> _Work to complete_
Keep every line in which "Caption" occurs and drop the rest of the data.

> _Records for this exercise_
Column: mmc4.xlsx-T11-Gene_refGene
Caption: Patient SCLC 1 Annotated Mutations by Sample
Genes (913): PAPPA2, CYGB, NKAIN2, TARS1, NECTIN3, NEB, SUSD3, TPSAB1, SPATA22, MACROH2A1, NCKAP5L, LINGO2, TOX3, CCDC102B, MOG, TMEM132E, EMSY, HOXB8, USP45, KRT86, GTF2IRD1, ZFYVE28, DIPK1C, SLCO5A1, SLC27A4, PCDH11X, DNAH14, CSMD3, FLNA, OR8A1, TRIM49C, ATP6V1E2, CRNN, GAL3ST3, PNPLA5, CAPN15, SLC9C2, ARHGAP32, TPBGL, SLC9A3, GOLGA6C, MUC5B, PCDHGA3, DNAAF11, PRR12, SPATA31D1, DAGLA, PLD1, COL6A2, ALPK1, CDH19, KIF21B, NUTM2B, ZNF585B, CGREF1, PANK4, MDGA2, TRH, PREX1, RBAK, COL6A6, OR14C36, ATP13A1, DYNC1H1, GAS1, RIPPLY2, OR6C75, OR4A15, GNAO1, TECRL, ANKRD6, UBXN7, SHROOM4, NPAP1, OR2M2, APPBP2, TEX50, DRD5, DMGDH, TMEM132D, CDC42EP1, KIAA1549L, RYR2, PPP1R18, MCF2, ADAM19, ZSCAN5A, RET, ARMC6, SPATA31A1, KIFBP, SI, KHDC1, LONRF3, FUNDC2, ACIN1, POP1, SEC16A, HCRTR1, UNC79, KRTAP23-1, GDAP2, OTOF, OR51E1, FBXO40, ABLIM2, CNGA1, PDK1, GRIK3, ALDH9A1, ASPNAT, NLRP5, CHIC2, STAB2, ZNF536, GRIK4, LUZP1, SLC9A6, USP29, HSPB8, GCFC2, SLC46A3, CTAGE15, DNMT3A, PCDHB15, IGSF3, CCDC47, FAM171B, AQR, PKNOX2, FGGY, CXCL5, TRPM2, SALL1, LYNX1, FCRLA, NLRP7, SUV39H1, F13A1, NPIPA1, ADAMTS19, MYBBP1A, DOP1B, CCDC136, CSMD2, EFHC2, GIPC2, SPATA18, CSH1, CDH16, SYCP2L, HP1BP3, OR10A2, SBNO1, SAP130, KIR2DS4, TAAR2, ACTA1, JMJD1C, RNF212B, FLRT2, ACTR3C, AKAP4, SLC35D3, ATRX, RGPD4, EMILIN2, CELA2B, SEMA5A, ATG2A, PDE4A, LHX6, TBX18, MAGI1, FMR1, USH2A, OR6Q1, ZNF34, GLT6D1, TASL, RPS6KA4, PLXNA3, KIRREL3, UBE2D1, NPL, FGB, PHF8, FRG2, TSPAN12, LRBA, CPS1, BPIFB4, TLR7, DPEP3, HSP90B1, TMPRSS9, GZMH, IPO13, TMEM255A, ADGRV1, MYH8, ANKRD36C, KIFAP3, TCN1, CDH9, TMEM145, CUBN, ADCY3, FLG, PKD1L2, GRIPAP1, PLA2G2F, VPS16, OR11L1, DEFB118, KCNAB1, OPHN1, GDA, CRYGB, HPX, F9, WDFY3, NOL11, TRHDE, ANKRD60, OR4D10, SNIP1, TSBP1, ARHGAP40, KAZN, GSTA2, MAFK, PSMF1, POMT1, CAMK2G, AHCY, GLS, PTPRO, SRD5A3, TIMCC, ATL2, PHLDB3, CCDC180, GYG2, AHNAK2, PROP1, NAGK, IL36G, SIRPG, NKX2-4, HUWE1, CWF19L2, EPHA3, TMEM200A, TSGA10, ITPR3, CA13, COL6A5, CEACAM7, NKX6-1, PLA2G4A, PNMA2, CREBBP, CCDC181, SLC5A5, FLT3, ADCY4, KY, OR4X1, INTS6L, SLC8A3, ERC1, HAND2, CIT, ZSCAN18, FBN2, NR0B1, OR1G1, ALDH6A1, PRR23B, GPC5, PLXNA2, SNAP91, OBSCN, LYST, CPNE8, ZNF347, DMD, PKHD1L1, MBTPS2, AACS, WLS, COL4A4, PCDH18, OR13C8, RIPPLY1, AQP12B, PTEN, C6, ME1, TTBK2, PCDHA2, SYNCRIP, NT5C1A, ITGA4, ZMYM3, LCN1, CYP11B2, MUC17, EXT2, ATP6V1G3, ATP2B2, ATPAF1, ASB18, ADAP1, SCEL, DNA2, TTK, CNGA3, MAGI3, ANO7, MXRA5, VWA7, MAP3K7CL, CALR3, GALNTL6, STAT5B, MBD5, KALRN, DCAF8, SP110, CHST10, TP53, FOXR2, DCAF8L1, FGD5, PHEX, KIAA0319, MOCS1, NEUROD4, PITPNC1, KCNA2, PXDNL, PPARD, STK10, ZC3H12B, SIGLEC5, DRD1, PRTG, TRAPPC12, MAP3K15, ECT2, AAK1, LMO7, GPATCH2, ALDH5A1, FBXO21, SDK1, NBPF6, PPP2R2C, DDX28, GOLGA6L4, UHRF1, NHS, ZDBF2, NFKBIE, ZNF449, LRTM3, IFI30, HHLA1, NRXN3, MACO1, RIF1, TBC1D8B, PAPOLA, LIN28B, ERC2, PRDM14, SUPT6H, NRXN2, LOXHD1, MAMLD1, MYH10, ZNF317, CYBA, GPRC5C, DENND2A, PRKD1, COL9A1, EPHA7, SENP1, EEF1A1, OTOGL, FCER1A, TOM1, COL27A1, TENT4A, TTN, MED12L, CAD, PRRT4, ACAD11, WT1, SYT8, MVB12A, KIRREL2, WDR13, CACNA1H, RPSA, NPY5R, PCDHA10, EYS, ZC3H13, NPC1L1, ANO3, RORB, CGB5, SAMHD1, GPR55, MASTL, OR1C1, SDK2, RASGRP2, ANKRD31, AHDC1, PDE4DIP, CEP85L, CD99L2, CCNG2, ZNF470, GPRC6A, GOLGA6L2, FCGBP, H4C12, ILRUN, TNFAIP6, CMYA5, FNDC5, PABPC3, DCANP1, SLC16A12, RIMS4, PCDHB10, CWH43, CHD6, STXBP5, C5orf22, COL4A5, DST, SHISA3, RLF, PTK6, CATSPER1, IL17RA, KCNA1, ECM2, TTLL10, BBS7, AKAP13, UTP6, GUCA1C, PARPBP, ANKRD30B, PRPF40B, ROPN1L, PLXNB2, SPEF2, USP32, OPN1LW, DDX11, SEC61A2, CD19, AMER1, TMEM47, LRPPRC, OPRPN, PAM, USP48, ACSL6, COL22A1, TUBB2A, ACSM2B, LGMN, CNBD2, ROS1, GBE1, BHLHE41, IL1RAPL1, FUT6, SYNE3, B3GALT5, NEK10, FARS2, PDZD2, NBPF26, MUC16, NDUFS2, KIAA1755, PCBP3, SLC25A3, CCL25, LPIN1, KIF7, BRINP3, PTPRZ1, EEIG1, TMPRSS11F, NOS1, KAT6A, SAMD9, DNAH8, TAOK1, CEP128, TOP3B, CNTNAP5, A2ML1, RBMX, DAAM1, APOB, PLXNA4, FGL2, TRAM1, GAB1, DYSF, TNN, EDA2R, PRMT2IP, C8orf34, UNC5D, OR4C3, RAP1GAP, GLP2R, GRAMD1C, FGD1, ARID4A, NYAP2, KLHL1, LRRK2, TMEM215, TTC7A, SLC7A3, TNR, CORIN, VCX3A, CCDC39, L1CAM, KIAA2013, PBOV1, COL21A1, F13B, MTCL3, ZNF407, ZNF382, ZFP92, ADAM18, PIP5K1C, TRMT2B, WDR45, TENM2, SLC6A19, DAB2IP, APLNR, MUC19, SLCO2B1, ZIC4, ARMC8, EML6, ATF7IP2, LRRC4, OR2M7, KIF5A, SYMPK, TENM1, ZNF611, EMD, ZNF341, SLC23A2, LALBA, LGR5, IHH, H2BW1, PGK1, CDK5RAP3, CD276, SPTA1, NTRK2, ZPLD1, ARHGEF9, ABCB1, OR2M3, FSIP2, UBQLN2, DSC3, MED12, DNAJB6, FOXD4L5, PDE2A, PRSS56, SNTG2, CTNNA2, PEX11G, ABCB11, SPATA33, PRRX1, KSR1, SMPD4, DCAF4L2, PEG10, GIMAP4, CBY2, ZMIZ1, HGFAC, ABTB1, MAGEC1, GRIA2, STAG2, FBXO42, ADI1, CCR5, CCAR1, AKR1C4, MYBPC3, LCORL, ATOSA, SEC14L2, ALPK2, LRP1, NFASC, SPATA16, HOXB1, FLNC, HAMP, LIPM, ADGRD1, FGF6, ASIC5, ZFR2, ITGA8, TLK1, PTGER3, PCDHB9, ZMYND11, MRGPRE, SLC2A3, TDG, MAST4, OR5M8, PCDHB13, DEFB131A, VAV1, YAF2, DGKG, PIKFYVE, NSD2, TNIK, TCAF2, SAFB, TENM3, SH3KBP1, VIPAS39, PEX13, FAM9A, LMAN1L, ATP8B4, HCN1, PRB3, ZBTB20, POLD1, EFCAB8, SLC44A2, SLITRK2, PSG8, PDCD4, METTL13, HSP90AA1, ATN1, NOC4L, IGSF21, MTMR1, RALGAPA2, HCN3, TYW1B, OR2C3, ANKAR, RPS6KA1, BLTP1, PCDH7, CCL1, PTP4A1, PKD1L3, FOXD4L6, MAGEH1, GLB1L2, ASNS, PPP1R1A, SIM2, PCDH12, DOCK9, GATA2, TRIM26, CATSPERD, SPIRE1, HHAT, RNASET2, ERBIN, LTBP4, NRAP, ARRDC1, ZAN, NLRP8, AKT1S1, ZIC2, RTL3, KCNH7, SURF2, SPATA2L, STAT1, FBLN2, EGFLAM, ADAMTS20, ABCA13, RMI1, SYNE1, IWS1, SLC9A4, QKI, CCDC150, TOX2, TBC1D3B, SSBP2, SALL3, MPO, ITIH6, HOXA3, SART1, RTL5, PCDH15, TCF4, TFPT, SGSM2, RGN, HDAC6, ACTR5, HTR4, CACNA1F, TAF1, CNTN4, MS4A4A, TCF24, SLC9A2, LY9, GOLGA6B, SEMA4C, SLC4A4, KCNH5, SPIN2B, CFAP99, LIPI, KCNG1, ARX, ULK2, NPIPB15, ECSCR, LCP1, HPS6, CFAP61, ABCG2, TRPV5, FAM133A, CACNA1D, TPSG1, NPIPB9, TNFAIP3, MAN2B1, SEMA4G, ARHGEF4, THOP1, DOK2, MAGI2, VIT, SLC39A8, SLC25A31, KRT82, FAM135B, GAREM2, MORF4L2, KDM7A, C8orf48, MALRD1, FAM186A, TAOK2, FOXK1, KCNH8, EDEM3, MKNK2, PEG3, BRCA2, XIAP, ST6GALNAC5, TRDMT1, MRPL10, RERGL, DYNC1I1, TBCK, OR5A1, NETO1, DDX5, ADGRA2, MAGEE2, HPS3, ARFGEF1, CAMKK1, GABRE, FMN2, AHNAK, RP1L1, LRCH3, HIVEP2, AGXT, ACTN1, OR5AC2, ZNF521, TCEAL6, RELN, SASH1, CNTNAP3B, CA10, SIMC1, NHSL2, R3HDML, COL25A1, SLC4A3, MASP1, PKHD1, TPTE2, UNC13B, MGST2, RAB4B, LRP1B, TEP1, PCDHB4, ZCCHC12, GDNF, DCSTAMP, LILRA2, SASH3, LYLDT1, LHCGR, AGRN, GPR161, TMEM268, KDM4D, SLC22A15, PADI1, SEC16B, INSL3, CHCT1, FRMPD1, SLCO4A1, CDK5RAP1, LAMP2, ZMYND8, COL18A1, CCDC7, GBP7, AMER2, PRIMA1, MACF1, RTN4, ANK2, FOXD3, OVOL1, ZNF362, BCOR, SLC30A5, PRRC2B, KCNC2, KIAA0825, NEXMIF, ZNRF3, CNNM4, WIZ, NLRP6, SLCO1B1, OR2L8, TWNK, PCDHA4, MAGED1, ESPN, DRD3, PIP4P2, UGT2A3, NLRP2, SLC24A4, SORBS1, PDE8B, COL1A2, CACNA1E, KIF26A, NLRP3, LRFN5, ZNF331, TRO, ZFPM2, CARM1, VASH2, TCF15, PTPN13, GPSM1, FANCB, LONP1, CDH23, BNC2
...
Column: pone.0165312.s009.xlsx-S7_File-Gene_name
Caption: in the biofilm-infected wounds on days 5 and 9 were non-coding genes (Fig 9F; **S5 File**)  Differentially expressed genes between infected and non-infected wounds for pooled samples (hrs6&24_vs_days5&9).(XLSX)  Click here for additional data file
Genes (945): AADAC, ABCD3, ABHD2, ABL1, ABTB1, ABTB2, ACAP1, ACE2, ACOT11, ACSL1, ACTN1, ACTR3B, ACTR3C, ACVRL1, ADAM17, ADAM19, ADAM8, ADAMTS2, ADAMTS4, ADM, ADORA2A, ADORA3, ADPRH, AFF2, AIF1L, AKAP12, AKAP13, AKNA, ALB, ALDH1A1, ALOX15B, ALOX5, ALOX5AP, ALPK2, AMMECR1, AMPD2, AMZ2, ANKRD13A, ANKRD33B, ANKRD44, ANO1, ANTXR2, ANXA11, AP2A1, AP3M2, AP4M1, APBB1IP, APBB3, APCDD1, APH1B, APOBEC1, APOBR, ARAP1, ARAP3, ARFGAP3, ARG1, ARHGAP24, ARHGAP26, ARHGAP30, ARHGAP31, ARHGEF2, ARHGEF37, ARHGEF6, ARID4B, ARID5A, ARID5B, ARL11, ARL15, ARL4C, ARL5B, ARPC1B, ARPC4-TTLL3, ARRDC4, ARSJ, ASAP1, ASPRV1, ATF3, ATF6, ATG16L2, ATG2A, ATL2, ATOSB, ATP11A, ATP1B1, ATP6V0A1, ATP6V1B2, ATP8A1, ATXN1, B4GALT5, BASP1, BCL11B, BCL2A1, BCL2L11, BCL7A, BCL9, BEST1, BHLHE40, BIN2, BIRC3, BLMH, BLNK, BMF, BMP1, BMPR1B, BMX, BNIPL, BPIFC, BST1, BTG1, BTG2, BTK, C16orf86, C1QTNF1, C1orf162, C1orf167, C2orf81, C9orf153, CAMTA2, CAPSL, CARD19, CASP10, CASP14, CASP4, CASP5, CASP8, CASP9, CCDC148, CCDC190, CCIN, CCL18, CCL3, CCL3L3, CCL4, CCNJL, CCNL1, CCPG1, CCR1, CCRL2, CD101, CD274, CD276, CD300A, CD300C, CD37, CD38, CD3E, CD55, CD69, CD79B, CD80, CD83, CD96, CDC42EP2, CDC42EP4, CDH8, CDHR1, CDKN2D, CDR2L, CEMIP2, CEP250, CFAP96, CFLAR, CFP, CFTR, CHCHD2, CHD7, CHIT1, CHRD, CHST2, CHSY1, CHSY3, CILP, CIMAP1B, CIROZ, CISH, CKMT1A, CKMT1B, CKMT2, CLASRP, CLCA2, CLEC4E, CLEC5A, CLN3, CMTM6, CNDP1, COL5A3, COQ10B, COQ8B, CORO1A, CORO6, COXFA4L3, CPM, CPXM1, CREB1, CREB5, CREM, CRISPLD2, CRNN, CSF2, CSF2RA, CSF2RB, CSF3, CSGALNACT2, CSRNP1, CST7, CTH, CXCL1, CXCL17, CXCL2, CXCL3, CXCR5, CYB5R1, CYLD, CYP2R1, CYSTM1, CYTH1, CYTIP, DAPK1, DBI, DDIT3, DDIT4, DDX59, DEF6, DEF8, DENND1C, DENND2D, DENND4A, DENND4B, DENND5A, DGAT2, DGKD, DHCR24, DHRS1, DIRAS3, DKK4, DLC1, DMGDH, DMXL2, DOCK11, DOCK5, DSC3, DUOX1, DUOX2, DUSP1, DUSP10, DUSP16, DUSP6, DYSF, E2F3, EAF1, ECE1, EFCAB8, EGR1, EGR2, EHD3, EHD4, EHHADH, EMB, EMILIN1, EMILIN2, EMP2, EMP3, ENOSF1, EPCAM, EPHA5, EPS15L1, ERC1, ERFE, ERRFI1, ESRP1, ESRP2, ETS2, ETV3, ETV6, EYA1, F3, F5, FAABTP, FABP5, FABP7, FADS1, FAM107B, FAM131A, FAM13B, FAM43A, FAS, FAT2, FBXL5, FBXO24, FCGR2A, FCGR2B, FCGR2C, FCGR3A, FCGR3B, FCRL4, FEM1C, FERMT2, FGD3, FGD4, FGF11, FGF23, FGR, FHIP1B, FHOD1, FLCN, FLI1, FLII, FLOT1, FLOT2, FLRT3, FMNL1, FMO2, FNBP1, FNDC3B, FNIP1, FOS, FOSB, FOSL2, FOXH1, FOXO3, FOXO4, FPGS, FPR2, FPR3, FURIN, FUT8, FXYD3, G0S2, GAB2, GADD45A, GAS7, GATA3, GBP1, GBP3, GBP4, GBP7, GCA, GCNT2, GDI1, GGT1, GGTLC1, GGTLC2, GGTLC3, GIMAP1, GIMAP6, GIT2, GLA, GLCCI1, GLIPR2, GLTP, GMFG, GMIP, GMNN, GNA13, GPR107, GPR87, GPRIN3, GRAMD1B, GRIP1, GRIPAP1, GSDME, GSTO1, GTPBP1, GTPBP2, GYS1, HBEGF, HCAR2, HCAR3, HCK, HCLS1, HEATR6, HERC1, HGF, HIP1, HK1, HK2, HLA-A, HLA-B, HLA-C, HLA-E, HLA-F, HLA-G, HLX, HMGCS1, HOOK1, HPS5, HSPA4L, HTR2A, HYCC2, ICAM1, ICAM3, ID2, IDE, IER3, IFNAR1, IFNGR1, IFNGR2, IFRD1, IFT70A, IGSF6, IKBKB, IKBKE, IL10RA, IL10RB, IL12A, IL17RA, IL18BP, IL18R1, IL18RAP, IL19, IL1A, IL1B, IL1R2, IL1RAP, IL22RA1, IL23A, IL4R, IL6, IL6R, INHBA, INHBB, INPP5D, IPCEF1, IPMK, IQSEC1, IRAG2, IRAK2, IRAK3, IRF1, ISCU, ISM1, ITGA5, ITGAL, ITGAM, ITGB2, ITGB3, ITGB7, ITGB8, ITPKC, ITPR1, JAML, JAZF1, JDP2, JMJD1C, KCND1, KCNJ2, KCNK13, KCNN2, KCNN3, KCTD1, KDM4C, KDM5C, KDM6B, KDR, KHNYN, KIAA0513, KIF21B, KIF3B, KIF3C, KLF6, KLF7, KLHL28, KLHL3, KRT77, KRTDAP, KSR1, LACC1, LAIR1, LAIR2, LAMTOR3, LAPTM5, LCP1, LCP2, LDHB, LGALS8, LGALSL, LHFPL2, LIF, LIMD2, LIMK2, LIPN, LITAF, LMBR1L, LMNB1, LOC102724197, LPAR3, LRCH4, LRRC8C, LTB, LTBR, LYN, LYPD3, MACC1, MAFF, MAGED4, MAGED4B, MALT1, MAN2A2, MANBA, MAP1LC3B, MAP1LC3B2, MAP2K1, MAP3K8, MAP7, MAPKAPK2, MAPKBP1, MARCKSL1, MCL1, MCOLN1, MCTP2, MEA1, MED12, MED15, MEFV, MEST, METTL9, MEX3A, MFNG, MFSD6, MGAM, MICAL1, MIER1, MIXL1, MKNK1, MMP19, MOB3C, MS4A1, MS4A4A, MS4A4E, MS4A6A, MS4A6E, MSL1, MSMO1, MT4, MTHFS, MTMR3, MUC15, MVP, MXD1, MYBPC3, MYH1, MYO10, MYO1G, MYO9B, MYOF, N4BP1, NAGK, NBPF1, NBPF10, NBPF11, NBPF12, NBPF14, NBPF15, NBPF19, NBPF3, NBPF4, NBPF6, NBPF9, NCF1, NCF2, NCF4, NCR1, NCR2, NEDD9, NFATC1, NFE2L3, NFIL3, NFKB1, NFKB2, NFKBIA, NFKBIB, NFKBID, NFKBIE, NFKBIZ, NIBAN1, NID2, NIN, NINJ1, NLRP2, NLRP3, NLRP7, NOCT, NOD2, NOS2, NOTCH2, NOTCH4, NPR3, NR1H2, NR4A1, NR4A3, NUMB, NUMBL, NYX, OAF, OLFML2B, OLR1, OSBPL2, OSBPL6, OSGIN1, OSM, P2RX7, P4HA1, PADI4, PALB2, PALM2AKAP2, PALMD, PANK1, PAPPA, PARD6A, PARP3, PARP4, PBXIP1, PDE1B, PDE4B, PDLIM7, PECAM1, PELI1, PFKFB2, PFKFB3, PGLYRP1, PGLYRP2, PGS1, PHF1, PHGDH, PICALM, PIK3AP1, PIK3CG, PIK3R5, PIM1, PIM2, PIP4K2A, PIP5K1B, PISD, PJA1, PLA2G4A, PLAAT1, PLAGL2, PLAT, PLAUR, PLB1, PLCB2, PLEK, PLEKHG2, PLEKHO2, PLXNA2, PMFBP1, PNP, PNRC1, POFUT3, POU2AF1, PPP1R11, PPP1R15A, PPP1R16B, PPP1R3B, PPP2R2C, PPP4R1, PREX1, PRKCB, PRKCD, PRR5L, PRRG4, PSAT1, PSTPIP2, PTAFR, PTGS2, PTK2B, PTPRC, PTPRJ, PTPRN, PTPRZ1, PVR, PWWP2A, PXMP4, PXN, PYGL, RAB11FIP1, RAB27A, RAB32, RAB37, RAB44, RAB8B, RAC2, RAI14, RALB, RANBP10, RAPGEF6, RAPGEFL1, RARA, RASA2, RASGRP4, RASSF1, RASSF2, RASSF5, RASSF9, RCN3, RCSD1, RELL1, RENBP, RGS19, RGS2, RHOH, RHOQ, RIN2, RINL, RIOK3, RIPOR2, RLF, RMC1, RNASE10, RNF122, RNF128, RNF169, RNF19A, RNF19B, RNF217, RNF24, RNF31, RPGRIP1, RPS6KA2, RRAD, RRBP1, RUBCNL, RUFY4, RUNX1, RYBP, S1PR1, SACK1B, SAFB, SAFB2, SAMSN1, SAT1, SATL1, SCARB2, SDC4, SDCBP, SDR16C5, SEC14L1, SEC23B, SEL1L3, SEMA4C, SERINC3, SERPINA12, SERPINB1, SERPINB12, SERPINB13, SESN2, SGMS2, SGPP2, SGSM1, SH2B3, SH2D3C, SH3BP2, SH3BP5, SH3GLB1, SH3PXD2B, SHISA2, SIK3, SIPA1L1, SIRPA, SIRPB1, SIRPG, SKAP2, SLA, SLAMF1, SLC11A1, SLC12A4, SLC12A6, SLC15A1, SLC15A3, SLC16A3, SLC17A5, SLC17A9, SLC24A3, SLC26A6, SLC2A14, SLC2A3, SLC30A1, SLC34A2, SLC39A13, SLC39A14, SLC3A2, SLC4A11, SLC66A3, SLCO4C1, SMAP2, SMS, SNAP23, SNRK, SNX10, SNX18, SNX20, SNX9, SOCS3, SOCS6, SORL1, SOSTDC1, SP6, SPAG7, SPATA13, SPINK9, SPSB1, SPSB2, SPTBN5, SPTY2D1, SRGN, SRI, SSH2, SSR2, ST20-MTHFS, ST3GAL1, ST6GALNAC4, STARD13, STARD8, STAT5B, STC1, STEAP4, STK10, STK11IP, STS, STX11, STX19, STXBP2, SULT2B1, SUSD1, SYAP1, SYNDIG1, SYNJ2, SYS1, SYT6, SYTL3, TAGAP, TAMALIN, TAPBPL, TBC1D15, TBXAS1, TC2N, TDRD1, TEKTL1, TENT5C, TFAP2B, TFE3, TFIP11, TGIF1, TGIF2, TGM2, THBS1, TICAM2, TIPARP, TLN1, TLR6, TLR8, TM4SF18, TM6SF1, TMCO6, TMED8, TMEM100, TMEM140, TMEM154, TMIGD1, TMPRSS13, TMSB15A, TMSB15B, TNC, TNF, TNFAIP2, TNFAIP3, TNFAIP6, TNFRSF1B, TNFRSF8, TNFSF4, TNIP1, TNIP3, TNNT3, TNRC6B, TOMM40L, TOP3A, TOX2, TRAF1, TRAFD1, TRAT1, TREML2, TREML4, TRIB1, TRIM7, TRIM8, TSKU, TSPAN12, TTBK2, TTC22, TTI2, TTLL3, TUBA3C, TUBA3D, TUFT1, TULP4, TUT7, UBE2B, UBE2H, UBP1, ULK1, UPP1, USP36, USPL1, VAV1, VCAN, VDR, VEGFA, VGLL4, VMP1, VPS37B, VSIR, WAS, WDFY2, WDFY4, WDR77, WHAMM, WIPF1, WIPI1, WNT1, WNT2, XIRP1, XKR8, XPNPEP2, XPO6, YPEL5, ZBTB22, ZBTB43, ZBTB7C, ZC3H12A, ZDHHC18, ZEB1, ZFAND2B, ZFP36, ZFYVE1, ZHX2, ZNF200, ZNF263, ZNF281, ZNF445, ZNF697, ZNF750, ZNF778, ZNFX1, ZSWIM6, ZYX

> _Reply to the exercise_
Caption: Patient SCLC 1 Annotated Mutations by Sample
Caption: in the biofilm-infected wounds on days 5 and 9 were non-coding genes (Fig 9F; **S5 File**)  Differentially expressed genes between infected and non-infected wounds for pooled samples (hrs6&24_vs_days5&9).(XLSX)  Click here for additional data file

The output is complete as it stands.